Saved entries:
BEGIN

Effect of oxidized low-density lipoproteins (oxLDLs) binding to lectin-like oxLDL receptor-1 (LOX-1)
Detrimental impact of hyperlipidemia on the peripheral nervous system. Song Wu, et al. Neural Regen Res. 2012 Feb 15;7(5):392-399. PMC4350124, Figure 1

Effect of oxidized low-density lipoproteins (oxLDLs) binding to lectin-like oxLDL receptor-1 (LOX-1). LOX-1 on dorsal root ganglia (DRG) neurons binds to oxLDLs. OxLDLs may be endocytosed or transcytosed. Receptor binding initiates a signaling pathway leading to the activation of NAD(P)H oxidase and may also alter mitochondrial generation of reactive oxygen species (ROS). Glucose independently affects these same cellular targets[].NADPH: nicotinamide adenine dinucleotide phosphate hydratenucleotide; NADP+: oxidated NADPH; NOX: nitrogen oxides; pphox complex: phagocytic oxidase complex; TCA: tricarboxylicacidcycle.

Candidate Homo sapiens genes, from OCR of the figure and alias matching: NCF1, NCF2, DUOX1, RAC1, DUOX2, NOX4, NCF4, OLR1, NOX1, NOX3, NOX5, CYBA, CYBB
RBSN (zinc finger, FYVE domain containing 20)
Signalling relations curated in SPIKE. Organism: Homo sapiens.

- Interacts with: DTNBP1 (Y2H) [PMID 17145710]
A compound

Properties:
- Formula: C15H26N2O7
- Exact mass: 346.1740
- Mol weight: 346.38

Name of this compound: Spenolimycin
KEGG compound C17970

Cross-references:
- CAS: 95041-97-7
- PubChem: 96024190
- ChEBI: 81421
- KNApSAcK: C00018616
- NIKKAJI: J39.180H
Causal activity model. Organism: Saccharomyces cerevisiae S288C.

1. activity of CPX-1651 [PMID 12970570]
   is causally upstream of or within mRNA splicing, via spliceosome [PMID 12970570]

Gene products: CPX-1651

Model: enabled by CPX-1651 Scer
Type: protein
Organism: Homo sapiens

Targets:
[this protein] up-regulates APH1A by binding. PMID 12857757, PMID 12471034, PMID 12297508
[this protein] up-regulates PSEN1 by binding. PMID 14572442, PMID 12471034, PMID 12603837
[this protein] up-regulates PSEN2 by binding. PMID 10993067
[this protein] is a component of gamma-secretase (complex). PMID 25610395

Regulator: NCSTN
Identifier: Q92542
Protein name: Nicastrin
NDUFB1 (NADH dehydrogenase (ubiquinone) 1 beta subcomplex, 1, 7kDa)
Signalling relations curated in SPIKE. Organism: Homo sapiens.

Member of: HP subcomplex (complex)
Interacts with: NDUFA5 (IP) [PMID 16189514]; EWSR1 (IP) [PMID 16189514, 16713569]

END

- **About this task**: Reproduce each entry above. Every word must match.

- **The answer**:
Effect of oxidized low-density lipoproteins (oxLDLs) binding to lectin-like oxLDL receptor-1 (LOX-1)
Detrimental impact of hyperlipidemia on the peripheral nervous system. Song Wu, et al. Neural Regen Res. 2012 Feb 15;7(5):392-399. PMC4350124, Figure 1

Effect of oxidized low-density lipoproteins (oxLDLs) binding to lectin-like oxLDL receptor-1 (LOX-1). LOX-1 on dorsal root ganglia (DRG) neurons binds to oxLDLs. OxLDLs may be endocytosed or transcytosed. Receptor binding initiates a signaling pathway leading to the activation of NAD(P)H oxidase and may also alter mitochondrial generation of reactive oxygen species (ROS). Glucose independently affects these same cellular targets[].NADPH: nicotinamide adenine dinucleotide phosphate hydratenucleotide; NADP+: oxidated NADPH; NOX: nitrogen oxides; pphox complex: phagocytic oxidase complex; TCA: tricarboxylicacidcycle.

Candidate Homo sapiens genes, from OCR of the figure and alias matching: NCF1, NCF2, DUOX1, RAC1, DUOX2, NOX4, NCF4, OLR1, NOX1, NOX3, NOX5, CYBA, CYBB
RBSN (zinc finger, FYVE domain containing 20)
Signalling relations curated in SPIKE. Organism: Homo sapiens.

- Interacts with: DTNBP1 (Y2H) [PMID 17145710]
A compound

Properties:
- Formula: C15H26N2O7
- Exact mass: 346.1740
- Mol weight: 346.38

Name of this compound: Spenolimycin
KEGG compound C17970

Cross-references:
- CAS: 95041-97-7
- PubChem: 96024190
- ChEBI: 81421
- KNApSAcK: C00018616
- NIKKAJI: J39.180H
Causal activity model. Organism: Saccharomyces cerevisiae S288C.

1. activity of CPX-1651 [PMID 12970570]
   is causally upstream of or within mRNA splicing, via spliceosome [PMID 12970570]

Gene products: CPX-1651

Model: enabled by CPX-1651 Scer
Type: protein
Organism: Homo sapiens

Targets:
[this protein] up-regulates APH1A by binding. PMID 12857757, PMID 12471034, PMID 12297508
[this protein] up-regulates PSEN1 by binding. PMID 14572442, PMID 12471034, PMID 12603837
[this protein] up-regulates PSEN2 by binding. PMID 10993067
[this protein] is a component of gamma-secretase (complex). PMID 25610395

Regulator: NCSTN
Identifier: Q92542
Protein name: Nicastrin
NDUFB1 (NADH dehydrogenase (ubiquinone) 1 beta subcomplex, 1, 7kDa)
Signalling relations curated in SPIKE. Organism: Homo sapiens.

Member of: HP subcomplex (complex)
Interacts with: NDUFA5 (IP) [PMID 16189514]; EWSR1 (IP) [PMID 16189514, 16713569]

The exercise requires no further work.